If you need to cancel or postpone commencement

At this point, it appears a majority of high schools will end up canceling or postponing graduation and other events this spring. If that is the case for your school district, consider using some of the messages below to communicate with your stakeholders:

    • After much deliberation and considering a number of factors, we have decided to cancel/postpone our graduation ceremony this spring.
    • We have made this decision out of an abundance of caution to protect the safety and well-being of our students and families.
    • We know our students and families will be disappointed by this news. We share in your disappointment and are saddened to have to take this action.
    • We will continue to look for ways to celebrate with you, even though we will not be able to get together in person.

Once you make this announcement, be ready to field a good number of questions from your students, families and community members. These will likely include, but will not be limited to, the following:

    • Why did the district decide to cancel commencement?
    • Aren’t you overreacting?
    • Can the event still be held, but only with students and not their family members?
    • Will graduation be rescheduled for a later date?
    • Can the event be held virtually?

If commencement will proceed

In some parts of the country, it may be possible to hold an event like graduation. If that is the case for your school district, below are some key messages you can use:

    • After taking guidance from the Department of Health and CDC, we have determined it is safe to hold our graduation ceremony this school year.
    • We will act out of an abundance of caution to protect the safety and well-being of our students and families.
    • We will limit attendance to the event and enact strict social distancing. All students will wear masks and hand sanitizer will be available throughout the facility.
    • Our gymnasium/auditorium will be thoroughly cleaned and disinfected before and after the ceremony.

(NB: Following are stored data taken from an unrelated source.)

Cucsa.362300, Cucsa.302710, Cucsa.196290, Cucsa.093780, Cucsa.285310, Cucsa.101670, Cucsa.117270, Cucsa.017750, Cucsa.280450, Cucsa.299710, Cucsa.126860, Cucsa.256120, Cucsa.111650, Cucsa.130460, Cucsa.124980, Cucsa.047150, Cucsa.312350, Cucsa.332410, Cucsa.175430, Cucsa.205120, Cucsa.142690, Cucsa.288830, Cucsa.106910, Cucsa.094110, Cucsa.166950,
Cucsa.281120, Cucsa.241900, Cucsa.299560, Cucsa.065780, Cucsa.058710, Cucsa.117390, Cucsa.075840, Cucsa.265640, Cucsa.187010
HACD1: 3-hydroxyacyl-CoA dehydrogenase (acetoacetyl-CoA) | Acetoacetyl-CoA + proton + Nicotinamide adenine dinucleotide - reduced <-> (S)-3-hydroxybutanoyl-CoA(4-) + Nicotinamide adenine dinucleotide | cytosol | 1.1.1.35 | (ERR2221245.contigs.RAST.CDS.6200 or ERR2221245.contigs.RAST.CDS.490 or ERR2221245.contigs.RAST.CDS.2506 or ERR2221245.contigs.RAST.CDS.4395 or ERR2221245.contigs.RAST.CDS.2508 or ERR2221245.contigs.RAST.CDS.308 or ERR2221245.contigs.RAST.CDS.491 or ERR2221245.contigs.RAST.CDS.1205 or ERR2221245.contigs.RAST.CDS.3819) and unknown gene | -
ECOAH1: 3-hydroxyacyl-CoA dehydratase (3-hydroxybutanoyl-CoA) | (S)-3-hydroxybutanoyl-CoA(4-) <-> crotonoyl-CoA(4-) + Water | cytosol | 4.2.1.17 | ERR2221245.contigs.RAST.CDS.2361 or ERR2221245.contigs.RAST.CDS.2506 or ERR2221245.contigs.RAST.CDS.5054 or ERR2221245.contigs.RAST.CDS.6200 or ERR2221245.contigs.RAST.CDS.478 or ERR2221245.contigs.RAST.CDS.1192 or ERR2221245.contigs.RAST.CDS.63 or ERR2221245.contigs.RAST.CDS.1014 or ERR2221245.contigs.RAST.CDS.2508 or ERR2221245.contigs.RAST.CDS.494 or ERR2221245.contigs.RAST.CDS.479 or ERR2221245.contigs.RAST.CDS.3824 or ERR2221245.contigs.RAST.CDS.5718 or ERR2221245.contigs.RAST.CDS.2346 or ERR2221245.contigs.RAST.CDS.4156 or ERR2221245.contigs.RAST.CDS.3825 or ERR2221245.contigs.RAST.CDS.2813 or ERR2221245.contigs.RAST.CDS.2491 | -
HACD2: 3-hydroxyacyl-CoA dehydrogenase (3-oxohexanoyl-CoA) | 3-Oxohexanoyl-CoA + proton + Nicotinamide adenine dinucleotide - reduced <-> (S)-3-Hydroxyhexanoyl-CoA + Nicotinamide adenine dinucleotide | cytosol | 1.1.1.35 | (ERR2221245.contigs.RAST.CDS.6200 or ERR2221245.contigs.RAST.CDS.4395 or ERR2221245.contigs.RAST.CDS.308 or ERR2221245.contigs.RAST.CDS.2508 or ERR2221245.contigs.RAST.CDS.490 or ERR2221245.contigs.RAST.CDS.2506 or ERR2221245.contigs.RAST.CDS.1205 or ERR2221245.contigs.RAST.CDS.491 or ERR2221245.contigs.RAST.CDS.3819) and unknown gene | -
HACD3: 3-hydroxyacyl-CoA dehydrogenase (3-oxooctanoyl-CoA) | 3-Oxooctanoyl-CoA + proton + Nicotinamide adenine dinucleotide - reduced <-> (S)-3-Hydroxyoctanoyl-CoA + Nicotinamide adenine dinucleotide | cytosol | 1.1.1.35 | unknown gene and (ERR2221245.contigs.RAST.CDS.2508 or ERR2221245.contigs.RAST.CDS.308 or ERR2221245.contigs.RAST.CDS.4395 or ERR2221245.contigs.RAST.CDS.2506 or ERR2221245.contigs.RAST.CDS.490 or ERR2221245.contigs.RAST.CDS.6200 or ERR2221245.contigs.RAST.CDS.3819 or ERR2221245.contigs.RAST.CDS.1205 or ERR2221245.contigs.RAST.CDS.491) | -
ECOAH3: 3-hydroxyacyl-CoA dehydratase (3-hydroxyoctanoyl-CoA) | (S)-3-Hydroxyoctanoyl-CoA <-> Water + trans-Oct-2-enoyl-CoA | cytosol | 4.2.1.17 | ERR2221245.contigs.RAST.CDS.6200 or ERR2221245.contigs.RAST.CDS.5054 or ERR2221245.contigs.RAST.CDS.478 or ERR2221245.contigs.RAST.CDS.2361 or ERR2221245.contigs.RAST.CDS.2506 or ERR2221245.contigs.RAST.CDS.63 or ERR2221245.contigs.RAST.CDS.1014 or ERR2221245.contigs.RAST.CDS.1192 or ERR2221245.contigs.RAST.CDS.2346 or ERR2221245.contigs.RAST.CDS.494 or ERR2221245.contigs.RAST.CDS.2508 or ERR2221245.contigs.RAST.CDS.479 or ERR2221245.contigs.RAST.CDS.3824 or ERR2221245.contigs.RAST.CDS.5718 or ERR2221245.contigs.RAST.CDS.2491 or ERR2221245.contigs.RAST.CDS.4156 or ERR2221245.contigs.RAST.CDS.3825 or ERR2221245.contigs.RAST.CDS.2813 | -
ACOAD3rev: acyl-CoA dehydrogenase (octanoyl-CoA), reversed | proton + Nicotinamide adenine dinucleotide - reduced + trans-Oct-2-enoyl-CoA -> Nicotinamide adenine dinucleotide + Octanoyl-CoA (n-C8:0CoA) | cytosol | 1.3.8.7, 1.3.8.8 | ERR2221245.contigs.RAST.CDS.4987 or ERR2221245.contigs.RAST.CDS.5939 | -
HACD4: 3-hydroxyacyl-CoA dehydrogenase (3-oxodecanoyl-CoA) | 3-Oxodecanoyl-CoA + proton + Nicotinamide adenine dinucleotide - reduced <-> (S)-3-Hydroxydecanoyl-CoA + Nicotinamide adenine dinucleotide | cytosol | 1.1.1.35 | (ERR2221245.contigs.RAST.CDS.491 or ERR2221245.contigs.RAST.CDS.1205 or ERR2221245.contigs.RAST.CDS.3819 or ERR2221245.contigs.RAST.CDS.6200 or ERR2221245.contigs.RAST.CDS.490 or ERR2221245.contigs.RAST.CDS.2506 or ERR2221245.contigs.RAST.CDS.4395 or ERR2221245.contigs.RAST.CDS.308 or ERR2221245.contigs.RAST.CDS.2508) and unknown gene | -
ECOAH4: 3-hydroxyacyl-CoA dehydratase (3-hydroxydecanoyl-CoA) | (S)-3-Hydroxydecanoyl-CoA <-> trans-Dec-2-enoyl-CoA + Water | cytosol | 4.2.1.17 | ERR2221245.contigs.RAST.CDS.3824 or ERR2221245.contigs.RAST.CDS.5718 or ERR2221245.contigs.RAST.CDS.479 or ERR2221245.contigs.RAST.CDS.2508 or ERR2221245.contigs.RAST.CDS.494 or ERR2221245.contigs.RAST.CDS.2346 or ERR2221245.contigs.RAST.CDS.2813 or ERR2221245.contigs.RAST.CDS.3825 or ERR2221245.contigs.RAST.CDS.4156 or ERR2221245.contigs.RAST.CDS.2491 or ERR2221245.contigs.RAST.CDS.2506 or ERR2221245.contigs.RAST.CDS.2361 or ERR2221245.contigs.RAST.CDS.6200 or ERR2221245.contigs.RAST.CDS.5054 or ERR2221245.contigs.RAST.CDS.478 or ERR2221245.contigs.RAST.CDS.1192 or ERR2221245.contigs.RAST.CDS.1014 or ERR2221245.contigs.RAST.CDS.63 | -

Deciding to hold graduation may cause some concern among students and families. The following are some questions you should be prepared to answer:

    • How did the district come to the conclusion that the event is safe?
    • How will you keep everyone safe at the event?
    • Is it OK for people over the age of 65 or who are immunocompromised to attend commencement?
    • Will there be an opportunity to take part in commencement virtually?
    • Should students and families quarantine themselves after taking part in graduation?

Celebrating the Class of 2020

As we view the current situation, the most likely scenario that most high school graduation ceremonies across the country will be canceled or postponed this school year. This decision, while necessary, will cause disappointment for seniors and their families.

Understanding this, the Storm Lake Community School District in western Iowa has led the way in celebrating graduates in alternative and creative ways. For example, the district created a social media template for each senior student. It includes a photo of when the student was young and a more recent photo—usually a senior portrait.

Over the past few weeks, the district has been sharing customized versions for each senior. This has been very special for the Class of 2020, who are still unsure whether they will be taking part in a true commencement ceremony.

Above all else, clear and proactive communication is key when it comes to upcoming events like graduation. You may not know for sure how the event will look, or if it will take place at all, but you can communicate now to make sure your students, staff and families are effectively updated and informed.